(DATA SEGMENT Opens)

Genes (789): TCIRG1, RNASEH2C, AGER, GNAT1, HVCN1, WIPF1, RYR1, CASQ2, DAPK3, CCK, DBP, GPR75, PRKN, MELK, CDK7, LEP, VANGL2, SPINK14, CLN5, NUP188, PTPN2, SLC17A5, BRAF, PIK3CB, MTMR2, ARL1, SMPD4, SLC12A1, LAMB1, EFNA1, HRNR, IL1A, PDS5A, KRT8, IDUA, GDF15, CDC42EP4, PSMD13, LMCD1, MGAT1, GRIN2C, HTR2A, MYO18A, PLD2, HDAC6, POLR2A, XRCC4, SKI, PCF11, WNT8B, POR, TERT, PAQR3, XYLB, ZBTB16, CYP27B1, HMGN5, SLC12A2, LRG1, NCBP1, RNASEL, RDX, IL17C, SNW1, ATP7A, PLK3, ASB4, ACSBG2, CADPS, BBS9, RREB1, NIPSNAP2, NLRC4, ST6GAL2, GP1BA, SPAG17, PLPPR5, ATP9A, SNTB2, RND1, RHEB, HTATSF1, TMEM67, ANGPTL3, COLEC11, CXCL11, MDFI, SCNN1G, KLHL9, BEST2, GDF7, BBC3, SORT1, RPE65, SLC38A7, SYNGR3, DNASE1, HERC5, UNC13D, FGFR1, AGTR2, RGN, POU3F3, COPS4, SPAG16, EHD1, CLEC5A, PRELP, CPAP, PAK1, EGF, TRIM6, OR8K5, MALRD1, VPS35, PRPSAP2, ZFP42, GLP1R, MACROH2A2, IFT88, SLC10A1, RRM1, KRTAP3-1, PSAP, GABBR1, F2R, TEX12, CD40, IFNA13, CCNE1, DGKD, ATP5MC2, VAMP8, KIF9, MSTN, ATP5MF, VLDLR, VAMP1, FXR1, PSME3, WNT11, HSPA1L, PRAMEF17, FAR2, H3C2, LRP4, S100A8, NSMCE1, CCAR2, PIBF1, TBC1D32, ANXA6, A2M, HOOK1, CC2D2A, SLC22A16, H1-1, COX5B, SOX6, P2RX7, LRFN1, ID2, UBE2R2, TNFSF8, CARD16, KCNK5, H2AB2, HYAL2, TNC, H2BC11, TNNT1, ALX1, PCDH7, CDK2, HCAR2, SELENOI, SOX10, APOA5, CCKAR, CYFIP1, PHLDA2, STX1A, SRD5A1, GPRC5C, UBE2Q2, NOD2, DGKQ, TRIM10, RPL13, CES3, ELFN1, EID2, HTR1E, TPP1, PLIN5, NDE1, ARF1, GPNMB, CRCP, SGK1, SKP2, NEDD4L, FOXC1, MTMR6, RPS6, SRGAP2, NPM1, YBX1, COL19A1, WT1, HBP1, SHC1, IGFBP1, SCN3A, DLG1, SLC11A2, PPIA, RPL28, EPS8, PACS2, CHRNB2, GNAI1, CLDN7, RAB29, INS, KNSTRN, GSK3A, PRKCQ, GNB3, FLAD1, BBS2, PTDSS1, GPR55, LTBP4, DNAJA3, GM2A, CNOT12, DLL4, AURKC, UBE2L3, TRPM1, B9D2, SEMA5A, MESP1, CITED2, SUSD4, TUBG1, CNOT6L, RGCC, BMF, ESPL1, EP300, FN1, PTGES2, GABRR3, STXBP3, PPIE, APOB, SYTL5, PDPN, H6PD, CDC42, NRG1, P2RX1, COL6A6, PINK1, SLCO2A1, MIXL1, ADRA1A, TBL1XR1, CCL16, DEFB131A, TMEM184B, MT3, JPH3, SYTL4, SPDEF, GFRA2, GAB1, JAM3, TINAG, USP21, ARPC1A, SPTBN5, HHLA2, LHX3, LPO, DOCK7, LDB1, ESR1, HERC2, FZD2, TIMM44, CA2, APOC2, LRRTM1, NLGN4Y, FBXW11, CTHRC1, LRRC55, FBXO4, TMOD1, CD79B, AKAP8L, SERPINB9, PINX1, PSMD3, RYR3, IFT25, ALYREF, SOX17, SSC5D, MMP16, TPR, PGAM5, OPTN, RIOK3, COL8A2, GABRQ, CD79A, APLNR, DISC1, ACTL6A, GPR15LG, DNMT3A, PCDHGC3, DLX5, KIF2C, SNX12, MUL1, GPLD1, COMMD1, BBS1, ATF7IP, MCMBP, PLAT, ARHGAP10, FOXF1, PYGL, THY1, ARHGAP35, PRKDC, OR2D3, SYP, EN1, SLC9A9, SWI5, BAD, CEBPB, AMOT, CTNNA1, DHX29, FAU, TOR1AIP1, CTNS, FDX1, MAP2K4, RAB8B, IPO13, SLC40A1, MECP2, ALG14, CD2, OGDHL, MUC6, PIK3R1, SLC39A12, RGS14, DECR2, TRIM41, MYH6, PSD, GADD45G, SERPINF2, RAB27A, RAB11B, UBE2N, SOX11, CD27, ARL3, ARHGEF19, TTC21B, CACNB2, CES1, DDX19A, TMEM170A, UGT2A1, RPA2, SLC25A34, CIB2, CTNNA3, COPRS, CD28, DEDD2, ACTR3, KDSR, DNAAF1, SS18, APOA4, SCARF1, SLC4A5, GPX1, ACSF3, SLITRK2, COL4A3, IDO2, CD8B, LMAN2L, LCAT, IDE, PDGFB, KCND2, HMBS, GOLGA4, KCNS3, CA11, GNMT, CARMIL1, DDB2, TPX2, MINK1, CLIC1, USP19, OR4C3, KCNE5, COX8A, LURAP1, MSN, DIXDC1, BNIP3L, CCL19, RACK1, TCF7L2, RPL5, KIF13A, CAV2, HSPA8, P4HB, RNF5, WDR55, WNT5B, APRT, TGFBR2, HMBOX1, ADCY2, RNF122, BNIP3, PLG, RHOB, STOX1, MAP7D2, ATXN3, AGTRAP, CXCR4, RAB5C, APBB2, UBE2D3, PSIP1, CDK5, DPY19L2, AANAT, AGAP5, MAP3K1, LPAR1, FUT4, OR8B12, NPY2R, NTRK1, CCL23, ZWINT, TAS2R3, PPP1R14D, GPAM, ZNF703, SNAP25, ACOD1, ACE2, JPH4, AKAP4, POSTN, PEBP1, CD74, EFNB1, PSMB3, ARL6IP5, MAFF, CAMK2B, FOSL1, NEIL2, DMD, ZBP1, BPIFA1, MAP1S, BAG5, FBXW5, FBP1, CGB5, UNC5C, ITGB1, ANXA7, THRSP, ENOSF1, H2AC25, ZNF675, XRCC2, CR1, OR10H1, CDK4, GART, NFATC4, SLC26A11, AHCTF1, PTGER4, SMAD3, BHLHA15, PRR7, ITLN1, EYA1, BMP4, CCR2, HOXA2, ZNF649, TENT4B, CDC23, KAT6B, IL20RB, VRTN, COBL, SMAD4, UBA52, EPGN, NEU1, PSPN, FHOD3, UCHL1, HDAC8, SYNE4, EGFR, HLA-DRA, TMC2, SLC30A7, BTK, KIF5B, ST3GAL4, MYOC, CAPN3, TNFRSF21, HLA-DQA1, MTMR4, PLA2G2E, NCK2, GRK5, NOS2, PRKACG, PRKACA, PTH1R, OS9, ZFYVE1, BIRC2, SC5D, SART1, ITCH, GBA1, EPHB1, HSD3B7, STXBP5, CXADR, TIMP3, PRKCZ, RIMS2, COL6A3, RRAGB, KRTAP5-5, SLC25A27, ITGA8, SFRP1, NOL9, BASP1, TRAPPC10, AP2A1, BRPF3, LRRC19, IZUMO2, SYT2, FOLH1, SFT2D3, CLU, EHD3, EZR, NUDT1, IL7, TLN1, COQ9, JAGN1, ST6GALNAC3, EEA1, STAT1, EIF2S1, TNFRSF10C, LEF1, TDO2, ATP6V0B, RAI1, QSOX1, RNF115, LAMC1, DSTYK, TSKU, PKD1, ASPH, LMTK1, CRYM, THUMPD3, BIRC7, APEX1, ZC3H12A, BIN3, ADPRHL1, DNAH17, DMBT1, LPAR3, SOCS5, PTEN, KRIT1, TERB2, PPP1R8, PYDC1, ALAD, CACNA2D1, DNAH9, SLC30A3, SMARCA4, SLC25A24, RELB, OFD1, AP3M1, MBOAT7, ATP2B2, FGF4, MCUR1, JAK3, ZC3H12D, OR14L1, DLAT, NDUFA13, NGFR, STAMBP, ATP6V1G2, FAM20A, CRHBP, GRIN3A, CREB1, RNF114, THBS1, KERA, HSF2, FUCA1, GLI3, MEN1, NCF2, ATOH1, QPRT, ZNRF3, LIMK1, APC2, OR2L2, ACVR1B, PSMB11, SCUBE2, CCL7, BIN1, OCLN, MEI1, COX7B2, ACTN3, AVPI1, ATP6V1B1, ASS1, LIG4, KLF9, HMOX1, HOXD10, CREB3L3, PKN1, FLRT3, ARNT, SETD1A, DCPH1, NPSR1, TYMS, HLA-A, GNG7, SLC12A4, GCSAM, DHDDS, PIWIL2, ATL1, ERBIN, RPS27, FBXW8, RPL10, WNT1, WDR77, NUDT4, RAF1, ITPK1, UBE2F, INPP5E, SOX2, MARK2, GRIN1, ATP2A1, TGFB2, THG1L, ELOVL3, FGR, TRIM15, KRT10, P2RY2, TAF8, FAR1, RBPJ, PSMD14, GJB6, PTPRA, HES1, PSMB1, DYNLL1, PRKAA1, PPP2R3A, SLC5A10, RAE1, ANGPT1, ACAP3, VHL, RAB3A, C20orf173, CDC25C, EBF2, PIEZO2, LAT, ITPR3, ABCB4, MRPL10, BCL2L1, LTBR, FANCA, FGF8, ROBO2, SLC24A2, OIP5, ANKRD2, RAB11FIP5, LHX1, SLAMF1, FOXL1, CLSPN, CNGA4, CSNK1D, FOLR1, TP63, HRG, UCN2, WASL, SCP2, KIF22, RAC1, CCNB1, PSMA1, SRC, CLN8, STMN1, HR, RIC1, PPBP, AXIN1, EEF2K, PSME1, ETFB, TOX3, STX6, ADCY9, PTK6, KIF19, OR52E6, PSMF1, BTG1, APH1B, SPTBN2
Column: pone.0200003.s006.txt--Unnamed_197

Genes (782): MSH6, IL23A, DDX4, ENO2, SART1, SLC12A2, MEF2D, SORBS3, PSPH, ODF2, ZBTB16, CRHBP, OR8K3, GNA14, APC, SAR1B, PRSS3, ERBB4, CDC42, USF1, SDC1, AGER, CASQ1, TCF21, EYA3, CENPA, TWIST1, FLOT2, PSEN1, MAP9, H2BW2, TRIM35, NTF3, NEDD4, SNX5, BMP4, UBR2, TBC1D14, PITX1, KCNK4, SFPQ, RELA, PSMD9, RNF7, GHRL, CSNK1E, PLP2, SHCBP1, MICAL1, BAX, PNPLA7, OSBPL5, CPLX2, CACNA1S, SULF1, GABRA3, NAPG, JAK2, THOC1, KIF17, PCDH20, KCNJ12, PDZD7, GATA1, ELMOD1, RB1, ANO6, SPHK1, USP11, ZFHX3, DENND1A, BMP7, PEX7, RPS16, GTF2E2, PPT1, RAMAC, STOX1, EFEMP1, CLEC4C, ACLY, BCL2, MAP1A, AAK1, WNK4, TMEM17, MRPS17, ATP1B2, ACAT1, OR10G8, DHCR24, GNRH1, AKAP8, F2RL1, SLC44A1, FOLR1, H3C1, LSM4, OPRD1, DIS3, MUC7, FIG4, TLL1, PLA2G1B, PTGIS, HOXB3, FGF13, CCND3, RPL21, DAXX, DRD4, ACADS, TMEM38A, QSOX1, MAP4K3, GCH1, CCNB1, HSF1, CD36, GNL3, ATP6V1B1, CENPN, SHARPIN, PLPP1, TUBGCP6, NDFIP1, ZFPM1, OPN1LW, OR5T2, ACTN1, DZANK1, SCN7A, WFDC2, CALU, NDUFB7, PLCB1, VAMP3, GALNT10, AVPR2, RPS15A, B2M, SOX9, SPIRE1, RTN4RL1, POLDIP3, PTAFR, CBFA2T2, ONECUT1, UCP2, F3, FGFR1, PIKFYVE, IL2, MAP4K4, PLA2G5, PDSS2, HFE, ROCK2, PPP3CB, ATP1A3, FAM13B, APOBEC3G, CD9, KLK6, MYLK3, WNT3, EFNA1, ATP2A2, ARK2N, CAMK2B, OR5L2, SOX4, ATG14, KCNV1, GADD45B, H3C12, ITSN1, CHCHD6, RSPO3, NPPA, MX2, UBE2V2, CLCNKB, PSMD3, MR1, TNK1, PKP2, NFATC2, NUP133, CHAT, RAB7A, PRDM1, POLR2B, PSMD2, HOXC6, MKKS, ACTR3C, RAP1A, MAD1L1, CLIC5, ERLIN2, TNFAIP3, LDB2, CPSF7, GALR3, PTPRF, IL4, CD3D, SNAI2, SNX14, PTGER4, RASGRP1, HAX1, KCNC1, ANG, UPB1, CCL8, RAC1, GPR37, VEGFB, MYH10, SLC25A16, TSC2, MRE11, MTA1, FOXC1, ELOVL1, DENND6B, MISP, GNAT1, STAT6, PDLIM1, SPRR2B, PAX6, AKAP5, MTMR3, GRIK2, CCL24, IFITM1, AHI1, CCL19, PTPN2, BARHL1, EP300, LEPR, RPL37A, TRIP12, CYP21A2, NR1H3, AIDA, CCR7, SIX2, P2RX7, AKAP6, GRHPR, RHOQ, CAV3, GPC3, CCNO, HOXA5, OR6X1, ERCC3, SLC34A2, TAF1C, SLC30A9, PRKCZ, SYNE2, CACNA1H, SREBF1, ADAM8, SRC, ST6GALNAC3, NEUROD1, KMT2E, MCIDAS, DHFR, GPCPD1, SMAD4, BNIP3, CD207, GZF1, DRD1, CHRNB2, MAP1B, BRINP2, CD109, MBIP, FLT3LG, NQO1, NODAL, CASP8AP2, BBS2, SACM1L, NEFL, DOCK4, GPT2, GGT1, DBNL, SLC22A11, CDKN2D, CXCL5, IGHMBP2, HACE1, OLA1, SLCO3A1, PLXNC1, SLC39A6, RPL27A, ARL6, CRELD1, HPRT1, TBX22, CPEB1, NR2E1, SEMA3A, NTRK1, JAK3, FOXN4, VAX1, PSMC3, NASP, MAP4, LGSN, NRP1, BAZ1A, SYNPO, CHEK2, TUBB2A, PLXNA4, PRTFDC1, C1D, ARPC1A, GPLD1, RHOA, WNT3A, ARHGEF5, C6, ATP6V0E1, HIF1A, NPY, ASH1L, AVPR1A, PTGS1, MYOC, GGT7, SYT3, TRIL, TMPRSS11A, NMT2, G6PC1, KRT19, STARD6, PSMB3, RPS6, OR52E8, TLR3, GLUL, GRIA2, ATAD2B, AGT, UBTFL1, MCM4, OGDH, TXN2, SGK1, CSNK1A1, GNPAT, SRRT, APOBEC3A, TFAP4, CHODL, IL12A, FHL2, SIN3B, ABHD3, TNFSF14, SARNP, F2, CFTR, PEX2, SRPK1, DYRK1A, UBE2G2, SOCS2, ARF6, PSMC6, AK9, KLHL40, CPNE9, EPOR, CTTN, UQCR11, HUWE1, LHB, SLC8A2, RAD9A, CDC7, MAF1, RNF5, RPS7, PRDM16, WNT9A, ADAMTS12, B4GALT2, AHNAK2, ERBB3, HSPA2, EDN1, G3BP1, DNA2, TCF7L2, CCT2, TEX11, RAB29, SUPT20HL2, NRXN1, PSMB1, AKT1, NCS1, CHST1, IQSEC2, BAK1, TSNAX, IFNG, ACVR2A, VAV3, KCND1, IL13RA2, MED1, STX4, GSN, MYL2, PTGS2, POLR2C, RAB31, SLC27A1, HRAS, GYPC, SMYD1, CD63, IL6, ZBTB1, CDC73, MRI1, MRPL20, NDUFC2-KCTD14, GATA5, KLHL3, EPHA5, RP1L1, EIF2AK2, NGDN, MTAP, DDN, PGM2, SLC36A2, TMPRSS5, NETO1, MAPK1, STON2, CTSG, HYAL1, RAB8B, SLC11A1, TP63, DEPTOR, RPL6, IFNA17, SPIRE2, NAALADL1, NEURL1B, MCM2, ASH2L, TNFSF13, GAL, ADRA2C, MTIF2, TCAP, PPIAL4C, GRIN2B, CCL17, GRIP1, INSIG2, BRSK2, CHMP4B, ANXA1, MUC17, ASPM, CHD4, AMN, EIF2AK1, USP47, SPG7, CYP1A2, NDUFA5, DNAJC5, CCN2, FRS2, RARS1, LDLR, IFNA2, PKD2L1, RPL41, ST3GAL2, TNFSF4, RXRA, RPL14, ARHGAP20, MEAF6, HOXA9, MNDA, ZP4, ARHGEF26, TRAF6, TLL2, PSMA3, CRIPTO, RAMP2, NGFR, ECRG4, GATA4, CSK, PIGS, ENPP1, MFSD12, TACSTD2, CHMP3, HOXD8, APOD, CELA3A, SLC32A1, HNRNPR, NMI, P2RX1, SACK1H, PAK2, ENDOG, RICTOR, ETV5, CASP2, WNK3, WDFY3, TANC2, GSK3B, IRAK3, MARK2, SOX30, TUBGCP3, TGFB2, ARHGAP17, TGFB1, AJUBA, CCKBR, LPAR1, SUPT7L, S100A12, SUV39H2, LGALS9, PARK7, GLRA3, CCSAP, CACNG4, LAX1, PDK2, MLST8, SDK2, PSME1, MDFI, ZNF831, RBM38, B4GALT1, DVL1, BNIP3L, WNT5A, PRKCE, MED24, CD4, DCSTAMP, SMAD7, CD83, TRPV2, SOX15, STC2, ALG3, ADAMTS7, S100A6, NUP37, MMD, THTPA, EPAS1, GLRB, BDKRB2, UTS2, SH2B2, CTPS1, CAB39, RNF14, CCL18, TUBGCP4, ARID4B, RGS1, SMARCD3, ABCD3, APOC3, COL5A3, MRPS35, SLC11A2, CHP2, LAMP1, AVP, POLG, NEUROD2, IL23R, NCAM2, MYO19, SPOCK2, RAPGEF1, TSN, IGF1, PIK3R1, ADM, FGF4, CENPF, NPM1, NR1H2, HLA-DPB1, PSME2, DLG1, RGS19, MTR, FGF2, GREM1, KIF2A, AMIGO2, DNAAF2, NOD1, CYFIP1, TCF3, POFUT1, RSAD2, FGF6, BFAR, DAPK3, TARDBP, PIK3CA, RAB8A, NRGN, BCR, MICU1, OAZ1, IL1B, MAP2K5, OTULIN, PTF1A, LRRK2, SLC9A6, ABAT, DCAF13, KANK2, MYO5B, SOD1, RAF1, CPT1A, LIFR, BRD2, HOOK1, TMX1, COL4A2, CLU, TULP3, RAB26, KLHL13, F2R, RFC5, STX5, RPS24, FMOD, FBXO40, TRIM34, NTNG2, STATH, RPS6KB1, P3H1, RAB6B, SLC16A8, IGF2R, KIF15, TXNL4A, ROCK1, RNPS1, FURIN, SPATC1, KLHL24, NUCLEOLIN, MYO6, YEATS4, GFI1B, FLRT2, RPS27A, ARVCF, LMNTD1, MYO7A, SKIL, GXYLT2, CSNK2A2, LIG4, CNOT6L, BIK, ABCG2, LCN2, VAMP5, NOS2, EGF, LRP4, UBE2D4, CTF1, DHX8, PSMA7, HAND2, NRG3, SMC1A, IFNE, ADRB3, DMD, ZNF830, CNN3, HEY2, UBB, KCNA3, NDUFA11, NGF, CEP78, DHX58, SEMA3G, CLIP3, AGRN, TRRAP, ANKS1B, SHH, PLAA, NFE2L2, IRF2, PRG3, FOXL2, CDCA5, CWH43, SOX11, SLC38A3, CCDC141, OR8H1, MAP3K20, PIK3IP1, SHC1, NAMPT, PER1, TARBP2, MTPN, FGG, OR56B2, SDK1, POLR2E, JUND, IFNK, KIF5B, STK11, NOS3, GSPT1, PREB, FKBP8, BIRC5, GRPEL1, VPS37D, CHERP, CTR9, BAG6, VPS33B, ADRM1, ITPR2, RGS14, UGT2B28, MAEA, TAF4
Column: pone.0200003.s006.txt--Unnamed_198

(DATA SEGMENT Closes)

Looking back at the data above, tally each line that includes the word "pone", then answer with the total alone.

2